# cellular response to dithiothreitol (GO:0072721)

Organism: Homo sapiens
Source: miEAA, GO Annotations indirect mature

microRNAs (41):
- hsa-miR-4640-5p
- hsa-miR-8059
- hsa-miR-7109-5p
- hsa-miR-4743-5p
- hsa-miR-505-5p
- hsa-miR-6783-3p
- hsa-miR-99a-5p
- hsa-miR-1343-3p
- hsa-miR-196b-3p
- hsa-miR-6885-5p
- hsa-miR-3918
- hsa-miR-765
- hsa-miR-92a-3p
- hsa-miR-4726-5p
- hsa-miR-6829-5p
- hsa-miR-4488
- hsa-miR-4697-5p
- hsa-miR-1237-5p
- hsa-miR-1204
- hsa-miR-6784-5p
- hsa-miR-328-5p
- hsa-miR-6887-5p
- hsa-miR-939-3p
- hsa-miR-4471
- hsa-miR-2277-3p
- hsa-miR-6851-5p
- hsa-miR-6895-5p
- hsa-miR-6742-3p
- hsa-miR-6134
- hsa-miR-1268b
- hsa-miR-6852-5p
- hsa-miR-7112-5p
- hsa-miR-185-3p
- hsa-miR-4508
- hsa-miR-3689d
- hsa-miR-1268a
- hsa-miR-665
- hsa-miR-4632-3p
- hsa-miR-6795-5p
- hsa-miR-637
- hsa-miR-885-3p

Assignment:
Copy every record once more, exactly as given.

Task response:
# cellular response to dithiothreitol (GO:0072721)

Organism: Homo sapiens
Source: miEAA, GO Annotations indirect mature

microRNAs (41):
- hsa-miR-4640-5p
- hsa-miR-8059
- hsa-miR-7109-5p
- hsa-miR-4743-5p
- hsa-miR-505-5p
- hsa-miR-6783-3p
- hsa-miR-99a-5p
- hsa-miR-1343-3p
- hsa-miR-196b-3p
- hsa-miR-6885-5p
- hsa-miR-3918
- hsa-miR-765
- hsa-miR-92a-3p
- hsa-miR-4726-5p
- hsa-miR-6829-5p
- hsa-miR-4488
- hsa-miR-4697-5p
- hsa-miR-1237-5p
- hsa-miR-1204
- hsa-miR-6784-5p
- hsa-miR-328-5p
- hsa-miR-6887-5p
- hsa-miR-939-3p
- hsa-miR-4471
- hsa-miR-2277-3p
- hsa-miR-6851-5p
- hsa-miR-6895-5p
- hsa-miR-6742-3p
- hsa-miR-6134
- hsa-miR-1268b
- hsa-miR-6852-5p
- hsa-miR-7112-5p
- hsa-miR-185-3p
- hsa-miR-4508
- hsa-miR-3689d
- hsa-miR-1268a
- hsa-miR-665
- hsa-miR-4632-3p
- hsa-miR-6795-5p
- hsa-miR-637
- hsa-miR-885-3p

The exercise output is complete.